On top of all this, some of my classes were canceled and I had time to indulge in the newest issue of Matchbook Magazine, complete with an article by my amazingly talented friend Brooke. She gives beauty and make-up advice, and this girl knows exactly what she’s talking about.
I was also finally able to peruse the March Anthropologie and J. Crew catalogs which had been forlornly sitting in my room. All of this was accomplished with the cat on my lap the entire damn time. BEAT MY MORNING, I DARE YOU.
The only downside was having my mayorship of Nesbitt Hall (via foursquare, not some delusion of grandeur) cruelly stolen from me. I shall take it back with swift vengeance.

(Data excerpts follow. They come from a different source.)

Organism: Pseudoglutamicibacter albus UMB0715, genome GCF_002871855.1 (Actinomycetota); 4 of 13 orthologous groups of one pathway present.

- CoaA, Pantothenate kinase (COG1072; EC 2.7.1.33): CJ193_RS07450 (WP_101630949.1, 343 aa)
- CoaBC, Phosphopantothenoylcysteine synthetase (COG0452; EC 4.1.1.36;EC 6.3.2.5): CJ193_RS00755 (WP_284627715.1, 417 aa)
- CoaD, Phosphopantetheine adenylyltransferase (COG0669; EC 2.7.7.3): CJ193_RS09550 (WP_101629456.1, 155 aa)
- CoaE, Dephospho-CoA kinase (COG0237; EC 2.7.1.24): CJ193_RS01430 (WP_233430869.1, 215 aa)
Not found in this genome: PanB (COG0413), PanE (COG1893), PanD (COG0853), GadA (COG0076), PanC (COG0414), aPPS (COG1701), PanK (COG5146), PoK (COG1829), CAB4 (COG1019)

Pathway or system: Pantothenate/CoA biosynthesis.
Pantothenate/CoA biosynthesis in Cytobacillus gottheilii 1839

Genome GCF_018582665.1 (Bacilli); 9 of 13 orthologous groups present.

- PanB, Ketopantoate hydroxymethyltransferase (COG0413; EC 2.1.2.11): J1899_RS14030 (WP_214474661.1, 278 aa)
- PanE, Ketopantoate reductase (COG1893; EC 1.1.1.169): J1899_RS03885 (WP_214477766.1, 303 aa), J1899_RS09105 (WP_214478457.1, 299 aa)
- PanD, Aspartate 1-decarboxylase (COG0853; EC 4.1.1.11): J1899_RS14020 (WP_066444252.1, 127 aa)
- GadA, Aspartate 1-decarboxylase (COG0076; EC 4.1.1.11): J1899_RS02745 (WP_214478730.1, 543 aa)
- PanC, Pantothenate synthetase (pantoate--beta-alanine ligase, AMP-forming) (COG0414; EC 6.3.2.1): J1899_RS14025 (WP_214474659.1, 281 aa)
- PanK, Pantothenate kinase (COG5146; EC 2.7.1.33): J1899_RS11120 (WP_214478690.1, 259 aa)
- CoaBC, Phosphopantothenoylcysteine synthetase (COG0452; EC 4.1.1.36;EC 6.3.2.5): J1899_RS09365 (WP_066446759.1, 402 aa)
- CoaD, Phosphopantetheine adenylyltransferase (COG0669; EC 2.7.7.3): J1899_RS09045 (WP_156495803.1, 162 aa)
- CoaE, Dephospho-CoA kinase (COG0237; EC 2.7.1.24): J1899_RS16725 (WP_214475345.1, 197 aa)
Not found in this genome: aPPS (COG1701), CoaA (COG1072), PoK (COG1829), CAB4 (COG1019)
Pantothenate/CoA biosynthesis in Gilliamella apicola wkB1

Genome GCF_000599985.1 (Gammaproteobacteria); 6 of 13 orthologous groups present.

- PanB, Ketopantoate hydroxymethyltransferase (COG0413; EC 2.1.2.11): GAPWK_RS06365 (WP_025315422.1, 284 aa)
- PanC, Pantothenate synthetase (pantoate--beta-alanine ligase, AMP-forming) (COG0414; EC 6.3.2.1): GAPWK_RS06370 (WP_025315423.1, 282 aa)
- CoaA, Pantothenate kinase (COG1072; EC 2.7.1.33): GAPWK_RS04310 (WP_025315055.1, 311 aa)
- CoaBC, Phosphopantothenoylcysteine synthetase (COG0452; EC 4.1.1.36;EC 6.3.2.5): GAPWK_RS13920 (WP_025316821.1, 408 aa)
- CoaD, Phosphopantetheine adenylyltransferase (COG0669; EC 2.7.7.3): GAPWK_RS11110 (WP_025316300.1, 162 aa)
- CoaE, Dephospho-CoA kinase (COG0237; EC 2.7.1.24): GAPWK_RS05025 (WP_025315178.1, 202 aa)
Not found in this genome: PanE (COG1893), PanD (COG0853), GadA (COG0076), aPPS (COG1701), PanK (COG5146), PoK (COG1829), CAB4 (COG1019)
Pantothenate/CoA biosynthesis in Leifsonia xyli sub cynodontis DSM 46306

Genome GCF_000470775.1 (Actinomycetota); 8 of 13 orthologous groups present.

- PanB, Ketopantoate hydroxymethyltransferase (COG0413; EC 2.1.2.11): O159_RS07205 (WP_043993629.1, 283 aa)
  (6R)-5,10-methylene-5,6,7,8-tetrahydrofolate + 3-methyl-2-oxobutanoate + H2O = 2-dehydropantoate + (6S)-5,6,7,8-tetrahydrofolate
- PanE, Ketopantoate reductase (COG1893; EC 1.1.1.169): O159_RS03425 (WP_021754356.1, 352 aa), O159_RS08365 (WP_021755350.1, 290 aa)
  (R)-pantoate + NADP(+) = 2-dehydropantoate + NADPH + H(+)
- GadA, Aspartate 1-decarboxylase (COG0076; EC 4.1.1.11): O159_RS00845 (WP_021753894.1, 460 aa)
  L-aspartate + H(+) = beta-alanine + CO2
- PanC, Pantothenate synthetase (pantoate--beta-alanine ligase, AMP-forming) (COG0414; EC 6.3.2.1): O159_RS01460 (WP_201766229.1, 287 aa)
  (R)-pantoate + beta-alanine + ATP = (R)-pantothenate + AMP + diphosphate + H(+)
- CoaA, Pantothenate kinase (COG1072; EC 2.7.1.33): O159_RS02370 (WP_021754167.1, 322 aa)
  (R)-pantothenate + ATP = (R)-4'-phosphopantothenate + ADP + H(+)
- CoaBC, Phosphopantothenoylcysteine synthetase (COG0452; EC 4.1.1.36;EC 6.3.2.5): O159_RS05380 (WP_043994053.1, 427 aa)
  N-[(R)-4-phosphopantothenoyl]-L-cysteine + H(+) = (R)-4'-phosphopantetheine + CO2; (R)-4'-phosphopantothenate + L-cysteine + CTP = N-[(R)-4-phosphopantothenoyl]-L-cysteine + CMP + diphosphate + H(+)
- CoaD, Phosphopantetheine adenylyltransferase (COG0669; EC 2.7.7.3): O159_RS04495 (WP_021754567.1, 160 aa)
  (R)-4'-phosphopantetheine + ATP + H(+) = 3'-dephospho-CoA + diphosphate
- CoaE, Dephospho-CoA kinase (COG0237; EC 2.7.1.24): O159_RS05650 (WP_021754782.1, 198 aa)
  3'-dephospho-CoA + ATP = ADP + CoA + H(+)
Not found in this genome: PanD (COG0853), aPPS (COG1701), PanK (COG5146), PoK (COG1829), CAB4 (COG1019)
Organism: Methylocella silvestris BL2, genome GCF_000021745.1 (Alphaproteobacteria); 8 of 13 orthologous groups of one pathway present.

- PanB, Ketopantoate hydroxymethyltransferase (COG0413; EC 2.1.2.11): MSIL_RS08280 (WP_012590643.1, 272 aa)
- PanE, Ketopantoate reductase (COG1893; EC 1.1.1.169): MSIL_RS00560 (WP_012589159.1, 333 aa), MSIL_RS13250 (WP_012591592.1, 311 aa)
- PanD, Aspartate 1-decarboxylase (COG0853; EC 4.1.1.11): MSIL_RS05280 (WP_012590061.1, 155 aa)
- PanC, Pantothenate synthetase (pantoate--beta-alanine ligase, AMP-forming) (COG0414; EC 6.3.2.1): MSIL_RS00435 (WP_012589137.1, 287 aa)
- CoaA, Pantothenate kinase (COG1072; EC 2.7.1.33): MSIL_RS12985 (WP_041369131.1, 320 aa)
- CoaBC, Phosphopantothenoylcysteine synthetase (COG0452; EC 4.1.1.36;EC 6.3.2.5): MSIL_RS11445 (WP_012591245.1, 421 aa)
- CoaD, Phosphopantetheine adenylyltransferase (COG0669; EC 2.7.7.3): MSIL_RS18035 (WP_012592509.1, 167 aa)
- CoaE, Dephospho-CoA kinase (COG0237; EC 2.7.1.24): MSIL_RS12940 (WP_012591531.1, 201 aa)
Not found in this genome: GadA (COG0076), aPPS (COG1701), PanK (COG5146), PoK (COG1829), CAB4 (COG1019)

Pathway or system: Pantothenate/CoA biosynthesis.
Organism: Hoeflea marina. Proteins placed by automatic annotation (unreviewed entries).

Sub-pathway: acetoacetate and fumarate from L-phenylalanine
Step 4 of 6: homogentisate 1,2-dioxygenase (EC 1.13.11.5). Genes: hmgA (DFR52_101866, A0A317PTY9)
  homogentisate + O2 = 4-maleylacetoacetate + H(+) [RHEA:15449]

Pathway: L-phenylalanine degradation (amino-acid degradation) in Hoeflea marina.
L-phenylalanine degradation in Streptomyces nitrosporeus

Class: Amino-acid degradation. Proteins placed by automatic annotation (unreviewed entries).

Sub-pathway: acetoacetate and fumarate from L-phenylalanine
Step 4 of 6: homogentisate 1,2-dioxygenase (EC 1.13.11.5). Genes: hmgA (CP967_27765, A0A5J6FFN8)
  homogentisate + O2 = 4-maleylacetoacetate + H(+) [RHEA:15449]

Not placed at a step:
Other members. Genes: fahA (CP967_13925, A0A5J6FA87)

Two posts ago I went so far as to say that Madewell’s spring collection might have even rivaled her more popular siblings lookbook. With the same fervor I anticipate on reclaiming my mayorship, J. Crew has bitch slapped Madewell right in the face.
(All of these photos were taken offline, there is no way I’m spending time
scanning the catalog)
The conventional striped sweater over the artistically ripped jean shorts…we’ve seen the same thing season after season. However, the additional sparkle and chambray shirt switches things into high gear. Or really makes it as intense as J. Crew can get.
That’s fucking right you can wear this to brunch.
Speaking of intense, I really like how they’re throwing a leather jacket into the mix, perfecting the balance of girly and potentially abrasive/tough. Like yin and yang, or the Sith vs. the republic. Except the light sabers are color coordinated to your chosen outfit.
J. Crew is still partnered up with Sperry, and I’m pretty obsessed with these twill slices of coral heaven. They’re cheery without being completely obnoxious like my patent orange ones. However, in my remaining months on campus I need to leave my mark in some shape or form. What better way to be remembered as, “that complete bitch with the orange shoes.”